▸ TRY IT:
First find the line with "Subsystem: S-methyl-5'-thioadenosine degradation" in the entries below, then set down exactly every line through the line with "1. Pyruvate +", that line included.

▸ Recorded data:
Content starts

1. ATP:molybdopterin adenylyltransferase, EC 2.7.7.75
   Molybdopterin + ATP <-> 5'-O-{[({[(5aR,8R,9aR)-2-amino-4-oxo-6-sulfanyl-7-sulfido-3,5,5a,8,9a,10-hexahydro-4H-pyrano[3,2-g]pteridin-8-yl]methoxy}phosphinato)oxy]phosphinato}adenosine + PPi  (cytosol)
   Genes: lacy:A4V08_07635 or acac:EYQ97_05595 or rpne:NCTC8284_03738
2. Adenylyl-Molybdopterin:Molybdate Molybdate Transferase (Amp-Forming), EC 2.10.1.1
   Molybdate + 5'-O-{[({[(5aR,8R,9aR)-2-amino-4-oxo-6-sulfanyl-7-sulfido-3,5,5a,8,9a,10-hexahydro-4H-pyrano[3,2-g]pteridin-8-yl]methoxy}phosphinato)oxy]phosphinato}adenosine + H+ <-> Mo-molybdopterin + H2O + AMP  (cytosol)
   Genes: iva:Isova_2221 or lxl:KDY119_02433 or stha:NCTC11429_03977 or aai:AARI_04680
Subsystem: molybdenum cofactor biosynthesis

1. Glutathione: 15-HPETE oxidoreductase, EC 1.11.1.9
   2 GSH + 15(S)-HPETE -> Oxidized glutathione + 15(S)-HETE + H2O  (cytosol)
   Genes: fat:DVK85_10770
2. Glutathione: 5-HPETE oxidoreductase, EC 1.11.1.9
   5(S)-HPETE + 2 GSH -> 5-HETE + H2O + Oxidized glutathione  (cytosol)
   Genes: fat:DVK85_10770
Subsystem: Arachidonic acid metabolism

1. (2-Aminoethyl)phosphonate:pyruvate aminotransferase, EC 2.6.1.37
   Ciliatine + Pyruvate <-> L-Alanine + Phosphonoacetaldehyde  (cytosol)
   Genes: acac:EYQ97_11625
2. 2-Phosphonoacetaldehyde phosphonohydrolase, EC 3.11.1.1
   Phosphonoacetaldehyde + H2O -> Phosphate + H+ + Acetaldehyde  (cytosol)
   Genes: acac:EYQ97_11620
Subsystem: Phosphonate and phosphinate metabolism

1. S-Adenosyl-L-Methionine:Dtdp-3-Amino-3,4,6-Trideoxy-Alpha-D-Glucopyranose 3-N,N-Dimethyltransferase, EC 2.1.1.234
   dTDP-3-amino-3,4,6-trideoxy-alpha-D-glucose + 2 S-Adenosyl-L-methionine -> dTDP-alpha-D-desosamine + 2 S-Adenosyl-homocysteine + 2 H+  (cytosol)
   Genes: aey:CDG81_13200
Subsystem: Polyketide sugar unit biosynthesis

1. GDPmannose:dolichyl-phosphate O-beta-D-mannosyltransferase, EC 2.4.1.83
   GDP-mannose + Dolichyl phosphate + H+ <-> Dolichyl phosphate D-mannose + GDP  (cytosol)
   Genes: mag:amb1082 or nph:NP_4658A or das:Daes_1980
Subsystem: N-Glycan biosynthesis

1. Alcohol:Nad+ Oxidoreductase, EC 1.1.1.1
   (2-Naphthyl)methanol + NAD <-> 2-Naphthaldehyde + NADH + H+  (cytosol)
   Genes: acac:EYQ97_05440 or acac:EYQ97_13520 or vsc:VSVS12_03338 or ock:EXM22_12425
2. 1-Hydroxymethylnaphthalene:Nad+ Oxidoreductase, EC 1.1.1.1
   1-Naphthalenemethanol + NAD <-> 1-Naphthaldehyde + NADH + H+  (cytosol)
   Genes: acac:EYQ97_05440 or acac:EYQ97_13520 or vsc:VSVS12_03338 or ock:EXM22_12425
Subsystem: Naphthalene degradation

1. ALAR, EC 5.1.1.1
   L-Alanine <-> D-Alanine  (cytosol)
   Genes: rrs:RoseRS_2559 or acac:EYQ97_07600
2. ALAALAr, EC 6.3.2.4
   ATP + 2 D-Alanine -> ADP + Phosphate + H+ + Ala-Ala  (cytosol)
   Genes: acac:EYQ97_14540
Subsystem: D-Alanine metabolism

1. S-Methyl-5'-Thioadenosine Amidohydrolase, EC 3.5.4.31
   H2O + H+ + 5-Methylthioadenosine <-> 5'-Deoxy-5'-methylthioinosine + NH3  (cytosol)
   Genes: barc:AOA65_0527 or acac:EYQ97_08655
Subsystem: S-methyl-5'-thioadenosine degradation III
# Lipoic acid metabolism - Vibrio cholerae O1 MJ-1236
KEGG pathway vcj00785
Organism: Vibrio cholerae O1 MJ-1236 (Prokaryotes > Bacteria > other Gammaproteobacteria > Vibrio)
Class: Metabolism > Metabolism of cofactors and vitamins

Pyruvate oxidation, pyruvate => acetyl-CoA (module M00307, complete in this genome):
1. Pyruvate + Thiamin diphosphate => 2-(alpha-Hydroxyethyl)thiamine diphosphate. Pyruvate + Thiamin diphosphate <=> 2-(alpha-Hydroxyethyl)thiamine diphosphate + CO2 (R00014, EC 1.2.4.1). Catalysed by pyruvate dehydrogenase E1 component: VCD_001941.
2. 2-(alpha-Hydroxyethyl)thiamine diphosphate + Enzyme N6-(lipoyl)lysine <=> [Dihydrolipoyllysine-residue acetyltransferase] S-acetyldihydrolipoyllysine + Thiamin diphosphate (R03270, EC 1.2.4.1). Catalysed by pyruvate dehydrogenase E1 component: VCD_001941.
3. [Dihydrolipoyllysine-residue acetyltransferase] S-acetyldihydrolipoyllysine => Acetyl-CoA + Enzyme N6-(dihydrolipoyl)lysine. Acetyl-CoA + Enzyme N6-(dihydrolipoyl)lysine <=> CoA + [Dihydrolipoyllysine-residue acetyltransferase] S-acetyldihydrolipoyllysine (R02569, EC 2.3.1.12). Catalysed by pyruvate dehydrogenase E2 component (dihydrolipoyllysine-residue acetyltransferase): VCD_001942.
  Alternative to steps 1-3: Pyruvate => Acetyl-CoA. Pyruvate + CoA + NAD+ <=> Acetyl-CoA + CO2 + NADH + H+ (R00209, EC 1.2.1.104). Catalysed by pyruvate dehydrogenase E1 component: VCD_001941; dihydrolipoyl dehydrogenase: VCD_001725, VCD_001943; pyruvate dehydrogenase E2 component (dihydrolipoyllysine-residue acetyltransferase): VCD_001942. Alternatively: 2 Reduced ferredoxin + Acetyl-CoA + CO2 + 2 H+ <=> 2 Oxidized ferredoxin + Pyruvate + CoA (R01196, EC 1.2.7.1). Catalysed by pyruvate-ferredoxin/flavodoxin oxidoreductase: VCD_000798. Alternatively: Pyruvate + CoA + Oxidized flavodoxin <=> Acetyl-CoA + CO2 + Reduced flavodoxin (R10866, EC 1.2.8.1). Catalysed by pyruvate-ferredoxin/flavodoxin oxidoreductase: VCD_000798.
4. Enzyme N6-(dihydrolipoyl)lysine <=> Enzyme N6-(lipoyl)lysine. Enzyme N6-(dihydrolipoyl)lysine + NAD+ <=> Enzyme N6-(lipoyl)lysine + NADH + H+ (R07618, EC 1.8.1.4). Catalysed by dihydrolipoyl dehydrogenase: VCD_001725, VCD_001943.

Lipoic acid biosynthesis, plants and bacteria, octanoyl-ACP => dihydrolipoyl-E2/H (module M00881, complete in this genome):
1. Octanoyl-[acp] => [Lipoyl-carrier protein E2]-N6-octanoyl-L-lysine. Octanoyl-[acp] + Lipoyl-carrier protein E2 <=> [Lipoyl-carrier protein E2]-N6-octanoyl-L-lysine + Acyl-carrier protein (R12427, EC 2.3.1.181). Catalysed by lipoyl(octanoyl) transferase: VCD_003391.
2. [Lipoyl-carrier protein E2]-N6-octanoyl-L-lysine => Enzyme N6-(dihydrolipoyl)lysine. [Lipoyl-carrier protein E2]-N6-octanoyl-L-lysine + [Fe-S] cluster scaffold protein carrying a [4Fe-4S]2+ cluster + 2 S-Adenosyl-L-methionine + 2 Reduced [2Fe-2S] ferredoxin + 8 H+ <=> Enzyme N6-(dihydrolipoyl)lysine + [Fe-S] cluster scaffold protein + 2 Hydrogen sulfide + 4 Fe2+ + 2 L-Methionine + 2 5'-Deoxyadenosine + 2 Oxidized [2Fe-2S] ferredoxin (R12423, EC 2.8.1.8). Catalysed by lipoyl synthase: VCD_003392.
3. From the substrate of step 1: Octanoyl-[acp] => [Glycine cleavage system H]-N6-octanoyl-L-lysine. Octanoyl-[acp] + Glycine cleavage system H <=> [Glycine cleavage system H]-N6-octanoyl-L-lysine + Acyl-carrier protein (R12428, EC 2.3.1.181). Catalysed by lipoyl(octanoyl) transferase: VCD_003391.
4. [Glycine cleavage system H]-N6-octanoyl-L-lysine => Dihydrolipoylprotein. [Glycine cleavage system H]-N6-octanoyl-L-lysine + [Fe-S] cluster scaffold protein carrying a [4Fe-4S]2+ cluster + 2 S-Adenosyl-L-methionine + 2 Reduced [2Fe-2S] ferredoxin + 8 H+ <=> Dihydrolipoylprotein + [Fe-S] cluster scaffold protein + 2 Hydrogen sulfide + 4 Fe2+ + 2 L-Methionine + 2 5'-Deoxyadenosine + 2 Oxidized [2Fe-2S] ferredoxin (R12424, EC 2.8.1.8). Catalysed by lipoyl synthase: VCD_003392.

Glycine cleavage system (module M00621, complete in this genome):
1. Glycine + Lipoylprotein <=> [Protein]-S8-aminomethyldihydrolipoyllysine + CO2 (R03425, EC 1.4.4.2). Catalysed by glycine cleavage system P protein (glycine dehydrogenase): VCD_000998.
2. [Protein]-S8-aminomethyldihydrolipoyllysine + Tetrahydrofolate <=> Dihydrolipoylprotein + 5,10-Methylenetetrahydrofolate + Ammonia (R04125, EC 2.1.2.10). Catalysed by glycine cleavage system T protein (aminomethyltransferase): VCD_000994.
3. Dihydrolipoylprotein <=> Lipoylprotein. Dihydrolipoylprotein + NAD+ <=> Lipoylprotein + NADH + H+ (R03815, EC 1.8.1.4). Catalysed by dihydrolipoyl dehydrogenase: VCD_001725, VCD_001943.
4. From the substrate of step 2: Glycine + Tetrahydrofolate => Ammonia + 5,10-Methylenetetrahydrofolate. Glycine + Tetrahydrofolate + NAD+ <=> 5,10-Methylenetetrahydrofolate + Ammonia + CO2 + NADH + H+ (R01221, EC 1.4.1.27). Catalysed by glycine cleavage system P protein (glycine dehydrogenase): VCD_000998; dihydrolipoyl dehydrogenase: VCD_001725, VCD_001943; glycine cleavage system T protein (aminomethyltransferase): VCD_000994; glycine cleavage system H protein: VCD_000997.

Further reactions:
  2-Oxoglutarate + Thiamin diphosphate => 3-Carboxy-1-hydroxypropyl-ThPP. 2-Oxoglutarate + Thiamin diphosphate <=> 3-Carboxy-1-hydroxypropyl-ThPP + CO2 (R00621, EC 1.2.4.2). Catalysed by 2-oxoglutarate dehydrogenase E1 component: VCD_002280.
  3-Carboxy-1-hydroxypropyl-ThPP + Enzyme N6-(lipoyl)lysine <=> [Dihydrolipoyllysine-residue succinyltransferase] S-succinyldihydrolipoyllysine + Thiamin diphosphate (R03316, EC 1.2.4.2). Catalysed by 2-oxoglutarate dehydrogenase E1 component: VCD_002280.
  [Dihydrolipoyllysine-residue succinyltransferase] S-glutaryldihydrolipoyllysine => Enzyme N6-(dihydrolipoyl)lysine + Glutaryl-CoA. Glutaryl-CoA + Enzyme N6-(dihydrolipoyl)lysine <=> CoA + [Dihydrolipoyllysine-residue succinyltransferase] S-glutaryldihydrolipoyllysine (R02571, EC 2.3.1.61). Catalysed by 2-oxoglutarate dehydrogenase E2 component (dihydrolipoamide succinyltransferase): VCD_002281.
  [Dihydrolipoyllysine-residue succinyltransferase] S-succinyldihydrolipoyllysine => Succinyl-CoA + Enzyme N6-(dihydrolipoyl)lysine. Succinyl-CoA + Enzyme N6-(dihydrolipoyl)lysine <=> CoA + [Dihydrolipoyllysine-residue succinyltransferase] S-succinyldihydrolipoyllysine (R02570, EC 2.3.1.61). Catalysed by 2-oxoglutarate dehydrogenase E2 component (dihydrolipoamide succinyltransferase): VCD_002281.

Other genes on the map:
  VCD_002957: lipoate-protein ligase

Modules complete in this genome:
  Glycine cleavage system (M00621)
  Pyruvate oxidation, pyruvate => acetyl-CoA (M00307)
  Lipoic acid biosynthesis, plants and bacteria, octanoyl-ACP => dihydrolipoyl-E2/H (M00881)
Reaction sequence 43:
Step 1: Pantothenate <=> D-4'-Phosphopantothenate. ATP + Pantothenate <=> ADP + D-4'-Phosphopantothenate (R03018, EC 2.7.1.33). Catalysed by type I pantothenate kinase: CWR52_11535.
Step 2: D-4'-Phosphopantothenate <=> (R)-4'-Phosphopantothenoyl-L-cysteine. CTP + D-4'-Phosphopantothenate + L-Cysteine <=> CMP + Diphosphate + (R)-4'-Phosphopantothenoyl-L-cysteine (R04231, EC 6.3.2.5). Catalysed by phosphopantothenoylcysteine decarboxylase / phosphopantothenate---cysteine ligase: coaBC (CWR52_12045).
Step 3: (R)-4'-Phosphopantothenoyl-L-cysteine <=> Pantetheine 4'-phosphate. (R)-4'-Phosphopantothenoyl-L-cysteine <=> Pantetheine 4'-phosphate + CO2 (R03269, EC 4.1.1.36). Catalysed by phosphopantothenoylcysteine decarboxylase / phosphopantothenate---cysteine ligase: coaBC.
Step 4: Pantetheine 4'-phosphate <=> Dephospho-CoA. ATP + Pantetheine 4'-phosphate <=> Diphosphate + Dephospho-CoA (R03035, EC 2.7.7.3). Catalysed by pantetheine-phosphate adenylyltransferase: CWR52_12020.
Step 5: Dephospho-CoA <=> CoA. ATP + Dephospho-CoA <=> ADP + CoA (R00130, EC 2.7.1.24). Catalysed by dephospho-CoA kinase: CWR52_08505.

Reaction sequence 44:
Step 1: Pimeloyl-[acyl-carrier protein] <=> 8-Amino-7-oxononanoate. Pimeloyl-[acyl-carrier protein] + L-Alanine <=> 8-Amino-7-oxononanoate + Acyl-carrier protein + CO2 (R10124, EC 2.3.1.47). Catalysed by 8-amino-7-oxononanoate synthase: bioF (CWR52_05585).
Step 2: New starting compound: Pimeloyl-CoA <=> 8-Amino-7-oxononanoate. Pimeloyl-CoA + L-Alanine <=> 8-Amino-7-oxononanoate + CoA + CO2 (R03210, EC 2.3.1.47). Catalysed by 8-amino-7-oxononanoate synthase: bioF.
Step 3: 8-Amino-7-oxononanoate <=> 7,8-Diaminononanoate. S-Adenosyl-L-methionine + 8-Amino-7-oxononanoate <=> S-Adenosyl-4-methylthio-2-oxobutanoate + 7,8-Diaminononanoate (R03231, EC 2.6.1.62). Catalysed by adenosylmethionine---8-amino-7-oxononanoate aminotransferase: CWR52_05595.
Step 4: 7,8-Diaminononanoate <=> Dethiobiotin. ATP + 7,8-Diaminononanoate + CO2 <=> ADP + Orthophosphate + Dethiobiotin (R03182, EC 6.3.3.3). Catalysed by dethiobiotin synthetase: bioD (CWR52_02145), bioD (CWR52_05575).
Step 5: Dethiobiotin <=> Biotin. Dethiobiotin + Sulfur donor + 2 S-Adenosyl-L-methionine + 2 e- + 2 H+ <=> Biotin + 2 L-Methionine + 2 5'-Deoxyadenosine (R01078, EC 2.8.1.6). Catalysed by biotin synthase: CWR52_05590.

Reaction sequence 45:
Step 1: 3,4-Dihydroxyphenylacetate <=> 2-Hydroxy-5-carboxymethylmuconate semialdehyde. 3,4-Dihydroxyphenylacetate + Oxygen <=> 2-Hydroxy-5-carboxymethylmuconate semialdehyde (R03303, EC 1.13.11.15). Catalysed by 3,4-dihydroxyphenylacetate 2,3-dioxygenase: hpaD (CWR52_09215).
Step 2: 2-Hydroxy-5-carboxymethylmuconate semialdehyde <=> 5-Carboxymethyl-2-hydroxymuconate. 2-Hydroxy-5-carboxymethylmuconate semialdehyde + NAD+ + H2O <=> 5-Carboxymethyl-2-hydroxymuconate + NADH + H+ (R04418, EC 1.2.1.60). Catalysed by 5-carboxymethyl-2-hydroxymuconic-semialdehyde dehydrogenase: hpaE (CWR52_09210).
Step 3: 5-Carboxymethyl-2-hydroxymuconate <=> 5-Carboxy-2-oxohept-3-enedioate (R04379, EC 5.3.3.10). Catalysed by 5-carboxymethyl-2-hydroxymuconate isomerase: CWR52_09220.
Step 4: 5-Carboxy-2-oxohept-3-enedioate <=> 2-Hydroxyhepta-2,4-dienedioate. 5-Carboxy-2-oxohept-3-enedioate <=> 2-Hydroxyhepta-2,4-dienedioate + CO2 (R04380, EC 4.1.1.68). Catalysed by 5-oxopent-3-ene-1,2,5-tricarboxylate decarboxylase / 2-hydroxyhepta-2,4-diene-1,7-dioate isomerase: CWR52_09205.
Step 5: 2-Hydroxyhepta-2,4-dienedioate <=> 2-Oxohept-3-enedioate. 2-Oxohept-3-enedioate <=> 2-Hydroxyhepta-2,4-dienedioate (R04134, EC 5.3.3.-). Catalysed by 5-oxopent-3-ene-1,2,5-tricarboxylate decarboxylase / 2-hydroxyhepta-2,4-diene-1,7-dioate isomerase: CWR52_09205.

Reaction sequence 46:
Step 1: Ascorbate <=> L-Ascorbate 6-phosphate. Protein N(pi)-phospho-L-histidine + Ascorbate <=> Protein histidine + L-Ascorbate 6-phosphate (R07671, EC 2.7.1.194). Catalysed by ascorbate PTS system EIIA or EIIAB component: CWR52_10320, CWR52_19475; ascorbate PTS system EIIB component: CWR52_10325, CWR52_19480; ascorbate PTS system EIIC component: CWR52_10330, CWR52_19485.
Step 2: L-Ascorbate 6-phosphate <=> 3-Dehydro-L-gulonate 6-phosphate. L-Ascorbate 6-phosphate + H2O <=> 3-Dehydro-L-gulonate 6-phosphate (R07677, EC 3.1.1.-). Catalysed by L-ascorbate 6-phosphate lactonase: CWR52_10335.
Step 3: 3-Dehydro-L-gulonate 6-phosphate <=> L-Xylulose 5-phosphate. 3-Dehydro-L-gulonate 6-phosphate + H+ <=> L-Xylulose 5-phosphate + CO2 (R07125, EC 4.1.1.85). Catalysed by 3-dehydro-L-gulonate-6-phosphate decarboxylase: CWR52_10315, ulaD (CWR52_11780).
Step 4: L-Xylulose 5-phosphate <=> L-Ribulose 5-phosphate. L-Ribulose 5-phosphate <=> L-Xylulose 5-phosphate (R03244, EC 5.1.3.22). Catalysed by L-ribulose-5-phosphate 3-epimerase: CWR52_10310, CWR52_11785.
Step 5: L-Ribulose 5-phosphate <=> D-Xylulose 5-phosphate (R05850, EC 5.1.3.4). Catalysed by L-ribulose-5-phosphate 4-epimerase: araD (CWR52_08715), CWR52_10305, araD (CWR52_11790).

Content ends

▸ YOUR RESPONSE:
Subsystem: S-methyl-5'-thioadenosine degradation III
# Lipoic acid metabolism - Vibrio cholerae O1 MJ-1236
KEGG pathway vcj00785
Organism: Vibrio cholerae O1 MJ-1236 (Prokaryotes > Bacteria > other Gammaproteobacteria > Vibrio)
Class: Metabolism > Metabolism of cofactors and vitamins

Pyruvate oxidation, pyruvate => acetyl-CoA (module M00307, complete in this genome):
1. Pyruvate + Thiamin diphosphate => 2-(alpha-Hydroxyethyl)thiamine diphosphate. Pyruvate + Thiamin diphosphate <=> 2-(alpha-Hydroxyethyl)thiamine diphosphate + CO2 (R00014, EC 1.2.4.1). Catalysed by pyruvate dehydrogenase E1 component: VCD_001941.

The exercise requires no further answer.